We are dealing with two kinds of rupture:
Together, this double rupture makes vintage electronics information especially hard to obtain.
| Type of rupture | Cause |
|---|---|
| Temporal | 1990s–2010s “Valley of Information” |
| Linguistic | Gap between Japanese and English |
When I die, this information will most likely die with me.
If nothing is done, it will quietly be thrown away as “trash,” and the world will never even know what was lost.
Part Numbers Missing Even from the Big Archives
“Datasheets? Just check datasheets.com or alldatasheet.com. Everything is there, right?”
Many people think so — and to be fair, those sites are absolutely priceless.
Without them, many vintage repairs would be impossible.
But on my shelves, I have part numbers that do not appear even there.
Especially:
– Germanium transistors
– Minor Japanese-market-only parts
– Vintage devices from the 1950s–1980s
– A handful of special-purpose parts made for specific customers or government use
Search for these on datasheets.com and you’ll often see:
> “No results found.”
Even the world’s largest datasheet archives have gaps — and at least 100+ of those gaps are sitting in my bookcases right now.
Therefore, I Can Document What Others Cannot
For the 1990s to around 2010 — this “Valley of Information” — it may already be too late for many fields and many collections.
But I was there. I was actively buying transistors during that period.

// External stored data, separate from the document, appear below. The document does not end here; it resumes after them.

MNXR133773: NADH:quinone oxidoreductase

Reaction: NADH (MNXM10) + H(+) (MNXM1) + 1,4-benzoquinone (MNXM740100) = hydroquinone (MNXM376) + NAD(+) (MNXM8)
Mass and charge balanced.
Compounds:
- NADH (MNXM10; chebi:57945), C21H27N7O14P2, charge -2, SMILES NC(=O)C1=CN([C@@H]2O[C@H](COP(=O)([O-])OP(=O)([O-])OC[C@H]3O[C@@H](N4C=NC5=C4N=CN=C5N)[C@H](O)[C@@H]3O)[C@@H](O)[C@H]2O)C=CC1
- H(+) (MNXM1; mnx:PROTON), H, charge 1, SMILES [H+]
- 1,4-benzoquinone (MNXM740100; chebi:16509), C6H4O2, charge 0, SMILES O=C1C=CC(=O)C=C1
- hydroquinone (MNXM376; chebi:17594), C6H6O2, charge 0, SMILES OC1=CC=C(O)C=C1
- NAD(+) (MNXM8; chebi:57540), C21H26N7O14P2, charge -1, SMILES NC(=O)C1=CC=C[N+]([C@@H]2O[C@H](COP(=O)([O-])OP(=O)([O-])OC[C@H]3O[C@@H](N4C=NC5=C4N=CN=C5N)[C@H](O)[C@@H]3O)[C@@H](O)[C@H]2O)=C1
EC numbers: 1.1.1.328 (nicotine blue oxidoreductase); 1.11.1.1 (NADH peroxidase); 1.6.5.2 (NAD(P)H dehydrogenase (quinone))

The same reaction in each source database:
- Rhea 60660: 1,4-benzoquinone + NADH + H(+) = hydroquinone + NAD(+)
- SABIO-RK 8635: NADH + H+ + 1,4-Benzoquinone = NAD+ + Hydroquinone
- ModelSEED rxn07251 (NADH:quinone oxidoreductase; R07358; R_NADH_quinone_oxidoreductase): NADH + H+ + Chinone = NAD + Quinol
- ModelSEED rxn31517 (R_NADH_quinone_oxidoreductase; NADH:quinone oxidoreductase; R_R07358_c): NAD + Quinol = NADH + H+ + Chinone
Cd14
Organism: Mus musculus
Protein name: Monocyte differentiation antigen CD14

Receptors in cell-cell communication lists:
1. Itgb1 (Integrin beta-1): listed by Cain 2020, CellTalkDB, ConnectomeDB2025, LIANA mouse consensus, OmniPath ligrecextra, Skelly 2018; inferred from the human pair; PMID 17274987
2. Itga4 (Integrin alpha-4): listed by Cain 2020, CellTalkDB, ConnectomeDB2025, LIANA mouse consensus, Skelly 2018; inferred from the human pair; PMID 17274987
3. Tlr4 (Toll-like receptor 4): listed by CellTalkDB, LIANA mouse consensus, OmniPath ligrecextra; stimulation; PMID 27986454, 12196527, 11745332, 17535871, 32196115
4. Itgb2 (Integrin beta-2): listed by CellTalkDB, LIANA mouse consensus; PMID 14625477
5. Tlr9 (Toll-like receptor 9): listed by CellTalkDB, LIANA mouse consensus; PMID 21078886
6. A0A0J9YTV4: listed by OmniPath ligrecextra; PMID 32196115, 23350913
7. C3ar1 (C3a anaphylatoxin chemotactic receptor): listed by CellTalkDB; PMID 22232682
8. Cd55 (Complement decay-accelerating factor, GPI-anchored): listed by CellTalkDB; PMID 10219599
9. D3YYP8: listed by OmniPath ligrecextra; PMID 32196115, 11745332, 16189514
10. Itga4+Itgb1: listed by Baccin 2020; membrane ligand; curators' verdict: correct; PMID 17274987
11. Ly96 (Lymphocyte antigen 96): listed by CellTalkDB; PMID 14517279, 28115037
12. Q792F9: listed by OmniPath ligrecextra; PMID 17274987
13. Ripk1 (Receptor-interacting serine/threonine-protein kinase 1): listed by LIANA mouse consensus
14. Tlr1 (Toll-like receptor 1): listed by LIANA mouse consensus
15. Tlr2 (Toll-like receptor 2): listed by CellTalkDB; PMID 28765651
16. Tlr3 (Toll-like receptor 3): listed by CellTalkDB; PMID 16473828
17. Tlr6 (Toll-like receptor 6): listed by LIANA mouse consensus
MNXR97106: Diacylglycerol kinase (18:1(9Z)/18:1(9Z))

Reaction: 1,2-Diacyl-sn-glycerol (1,2-di-(9Z)-octadecenoyl, 18:1(9Z)/18:1(9Z)) + ATP = 1,2-di-(9Z)-octadecenoyl-sn-glycerol 3-phosphate + ADP
Not balanced or not checked.
Compounds:
- 1,2-Diacyl-sn-glycerol (1,2-di-(9Z)-octadecenoyl, 18:1(9Z)/18:1(9Z)) (MNXM145565; biggM:12dgr1819Z1819Z)
- ATP (MNXM3; chebi:30616), C10H12N5O13P3, charge -4, SMILES NC1=NC=NC2=C1N=CN2[C@@H]1O[C@H](COP(=O)([O-])OP(=O)([O-])OP(=O)([O-])[O-])[C@@H](O)[C@H]1O
- 1,2-di-(9Z)-octadecenoyl-sn-glycerol 3-phosphate (MNXM145676; biggM:pa1819Z1819Z)
- ADP (MNXM40333; chebi:456216), C10H12N5O10P2, charge -3, SMILES NC1=NC=NC2=C1N=CN2[C@@H]1O[C@H](COP(=O)([O-])OP(=O)([O-])[O-])[C@@H](O)[C@H]1O

The same reaction in each source database:
- BiGG DAGK1819Z1819Z (Diacylglycerol kinase (18:1(9Z)/18:1(9Z))): ADP C10H12N5O10P2 + H+ + 1,2-di-(9Z)-octadecenoyl-sn-glycerol 3-phosphate = ATP C10H12N5O13P3 + 1,2-Diacyl-sn-glycerol (1,2-di-(9Z)-octadecenoyl, 18:1(9Z)/18:1(9Z))
- BiGG DAGK1819Z1819Zh (Diacylglycerol kinase (18:1(9Z)/18:1(9Z)), chloroplast): ADP C10H12N5O10P2 + H+ + 1,2-di-(9Z)-octadecenoyl-sn-glycerol 3-phosphate = 1,2-Diacyl-sn-glycerol (1,2-di-(9Z)-octadecenoyl, 18:1(9Z)/18:1(9Z)) + ATP C10H12N5O13P3
- ModelSEED rxn34890 (diacylglycerol kinase (18:1(9Z)/18:1(9Z)); R_DAGK1819Z1819Z): ATP + 1,2-Diacyl-sn-glycerol (1,2-di-(9Z)-octadecenoyl, 18:1(9Z)/18:1(9Z)) = ADP + H+ + 1,2-di-(9Z)-octadecenoyl-sn-glycerol 3-phosphate
- ModelSEED rxn34891 (diacylglycerol kinase (18:1(9Z)/18:1(9Z)), chloroplast; R_DAGK1819Z1819Zh; diacylglycerol kinase (18:1(9Z)/18:1(9Z))): ATP + 1,2-Diacyl-sn-glycerol (1,2-di-(9Z)-octadecenoyl, 18:1(9Z)/18:1(9Z)) = ADP + H+ + 1,2-di-(9Z)-octadecenoyl-sn-glycerol 3-phosphate
Kinetic measurements of one enzymatic reaction
Homo sapiens: enzyme, SLCO1B1 (Q9Y6L6). Source: CYP2C9 and OATP1B1 genetic polymorphisms affect the metabolism and transport of glimepiride and gliclazide (PMID 30030468).
  forward direction; rate law Michaelis-Menten; recombinant; 37 °C; concentration(Gliclazide) 2.5e-06 to 8e-05 M, Vmax 2.617e-10 ± 7.667e-11 mol s^-1 g^-1, Km(Gliclazide) 3.05e-05 ± 5.8e-06 M
  forward direction; rate law Michaelis-Menten; recombinant; 37 °C; Km(Gliclazide) 3.52e-05 ± 8.8e-06 M, concentration(Gliclazide) 2.5e-06 to 8e-05 M, Vmax 1.2e-10 ± 4.167e-11 mol s^-1 g^-1
  forward direction; rate law Michaelis-Menten; recombinant; 37 °C; concentration(Gliclazide) 2.5e-06 to 8e-05 M, Vmax 1.45e-10 ± 4e-11 mol s^-1 g^-1, Km(Gliclazide) 3.45e-05 ± 7.1e-06 M

Reaction: Gliclazide <-> Gliclazide (SABIO-RK)
Pathway figure: Action and resistance of TKIs
Paper: Update on the Treatment of Non-Small Cell Lung Carcinoma (NSCLC). Yousif A. Kariri, et al. J Clin Med. 2025 Oct;14(19). PMC12524700, F2

Caption: Mechanism of action and resistance of TKIs. PI3K-AKT, RAS, and SHP are essential TKIs drug target pathways. Human malignancies frequently exhibit deregulation of these pathways, which are prominent mediators of cell cycle development, proliferation, and apoptosis/cell survival. (A) Mechanism of action, dacomitinib blocks the PI3K/AKT pathway and thus promotes cell apoptosis, lorlatinib and osimertinib prevents both PI3K and RAS pathways, and hence enhances cell apoptosis. and (B) Durvalumab blocks the SHP pathway, and thus prevents cell survival. The resistance mechanisms are shown on the right-hand side
NOS1AP (Homo sapiens): relations recorded in Comparative Toxicogenomics Database
Pathway Commons computed the links between genes from records about chemicals. Many just mean that two genes share a chemical or a treatment in the cited papers.

NOS1AP has its expression controlled by PON1 [PMID 21673326].
NOS1AP is affected by 17beta-estradiol [PMID 31614463]; Arsenic [PMID 25304211]; CGP 52608 [PMID 28238834]; N(alpha)-methyl-L-tryptophan [PMID 31054353]; N,N-diethyl-m-toluamide [PMID 27091632]; Resveratrol [PMID 23557933]; aflatoxin B1 [PMID 27153756]; amiodarone [PMID 19774075]; benzo[a]pyrene [PMID 26238291, 27901495, 32234424]; caffeine [PMID 35688186]; copper(II) sulfate [PMID 19549813]; coumarin [PMID 35688186]; dicrotophos [PMID 28302478]; gold molecular entity [PMID 34973136]; paracetamol [PMID 29067470]; sunitinib [PMID 31533062]; valproic acid [PMID 29154799].
NOS1AP is in a complex with RORA.
Working model for the role of TAK1 lysine-72 in the negative regulation of TNFAlpha-induced NFKB activation
Lys48-linked TAK1 polyubiquitination at lysine-72 downregulates TNFα-induced NF-κB activation via mediating TAK1 degradation. Yihui Fan, et al. Cell Signal. ;24(7):1381-1389. PMC3580185, F7

A working model for the role of TAK1 lysine-72 in the negative regulation of TNFα-induced NF-κB activation. Upon TNFα binding to its receptor, TNFα receptor-mediated signaling events lead to Lys63-linked TAK1 polyubiquitination at lysine-158 and its activation. After activation, TAK1 is further modified by Lys48-linked polyubiquitination at lysine-72. Lys48-linked polyubiquitinated TAK1 is then degradated via ubiquitin/proteosome pathway to downregulate TAK1 mediated NF-κB activation.

Candidate Homo sapiens genes, from OCR of the figure and alias matching: TNF, TAB2, IK, RELA, REL, TRADD, TRAF2
Relations of Homo sapiens CYSRT1 in Comparative Toxicogenomics Database, through Pathway Commons
Gene-to-gene relations here were derived automatically, often by joining two papers through a shared chemical. They need not mean that one gene acts on the other.

CYSRT1 has its expression controlled by TGFB1 [PMID 30165855].
CYSRT1 is affected by 17beta-estradiol [PMID 30165855, 36828454]; Arsenic [PMID 32525701]; Lactic Acid [PMID 30851411]; N(alpha)-methyl-L-tryptophan [PMID 31054353]; Resveratrol [PMID 23557933]; aristolochic acid A [PMID 33212167]; benzo[a]pyrene [PMID 27901495]; bis(2-chloroethyl) sulfide [PMID 25102026]; bisphenol A [PMID 25181051, 31129395, 36828454]; butan-1-ol [PMID 29432896]; butanal [PMID 26079696]; cadmium dichloride [PMID 26472689]; calcitriol [PMID 16002434]; cisplatin [PMID 27392435]; dimethyl sulfoxide [PMID 24834073]; ethanol [PMID 29432896]; ethyl methanesulfonate [PMID 23649840]; formaldehyde [PMID 23649840]; hydroquinone [PMID 31256213]; iron dichloride [PMID 35984750]; isobutanol [PMID 29432896]; methyl methanesulfonate [PMID 23649840]; propanal [PMID 26079696]; rotenone [PMID 29955902]; sodium arsenite [PMID 34032870].
CYSRT1 is affected by sunitinib [PMID 31533062]; temozolomide [PMID 31758290]; urethane [PMID 28818685]; valproic acid [PMID 29154799]; zearalenone [PMID 36828454].
NAD+ + 3-Methoxy-4-hydroxy-phenyl-acetaldehyde + H2O = NADH + Homovanillic acid ( Tyrosine metabolism )

Organism: Homo sapiens
Source: INOH (Pathway Commons 12) MI0032459

Steps:

Step 1. Oxidation/reduction
Equation: NAD+ + H2O + 3-Methoxy-4-hydroxy-phenyl-acetaldehyde <=> NADH + Homovanillic acid
Compartment: cell
Catalyst: ALDH1A3 | ALDH3A1 | ALDH3B2 | ALDH3B1
Where:
  3-Methoxy-4-hydroxy-phenyl-acetaldehyde = (4-hydroxy-3-methoxyphenyl)acetaldehyde

Participating genes (4): ALDH1A3, ALDH3A1, ALDH3B1, ALDH3B2
Pathway figure: Diagram of CPT inhibiting IGF‐1/AKT/mTOR pathway via suppressing the ERA in breast cancer
Paper: Cryptotanshinone inhibition of mammalian target of rapamycin pathway is dependent on oestrogen receptor alpha in breast cancer. Yanhong Pan, et al. J Cell Mol Med. 2017 Sep;21(9):2129-2139. PMC5571522, Figure 7
Text mining of the figure suggests these Homo sapiens genes: IGF1, IGF1R, IRS1, PTEN

Caption: The diagram of CPT inhibiting IGF‐1/AKT/mTOR pathway via suppressing the ERα in breast cancer.
HER2 overexpression renders human breast cancers sensitive to PARP inhibition independently of any defect in homologous recombination DNA repair
HER2 overexpression renders human breast cancers sensitive to PARP inhibition independently of any defect in homologous recombination DNA repair. Somaira Nowsheen, et al. Cancer Res. ;72(18):4796-4806. PMC3458582, F7

HER2 overexpression confers oncogenic addiction to NFκB-mediated signaling pathway. HER2 activates IKKα which in turn phosphorylates and dissociates the NFκB and IκBα complex. IκBα is subsequently degraded by the proteasome while NFκB translocates to the nucleus to activate pro-survival pathways. PARP is a coactivator of NFκB and thus inhibition of PARP abrogates NFκB-mediated transcription, which subsequently inhibits the oncogenic pathway to which HER2+ breast cancer cells may be addicted.

Automatic matches of the figure's words to Homo sapiens gene names (unchecked): PARP16, NFKB2, NFKB1, TIPARP, PARP12, PARP6, PARP14, TNKS, NFKBIA, PARP3, CHUK, PARP15, PARP9, REL, PARP8, PARP11, IKBKB, TNKS2, PARP10, IKBKG, RELB, ERBB2, PARP1, PARP4, PARP2, RELA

So today, in my hands, I have:
– The historical context
– The physical parts
– The measurement data
And over the past 20+ years, I have:
– Hunted for databooks in second-hand bookstores
– Visited prefectural and university libraries across Japan
– Photocopied paper documents, page by page
– Slowly built up a private paper and measurement archive
In other words:
| Era | What I currently possess |
|---|---|
| 1950s–1980s | Japanese databooks that were never digitized or translated |
| 1990s–2010s | The actual parts plus my own measurement data |
| Across all eras | Information that, in this combination, exists nowhere else |
I don’t claim to be the only person in the world with such a collection.
But this combination of conditions is rare — perhaps even unique.
Maybe only 0.001% of people will ever actually need this information.
But as long as there is someone in that 0.001%, I will keep recording.
This is the mission of this archive.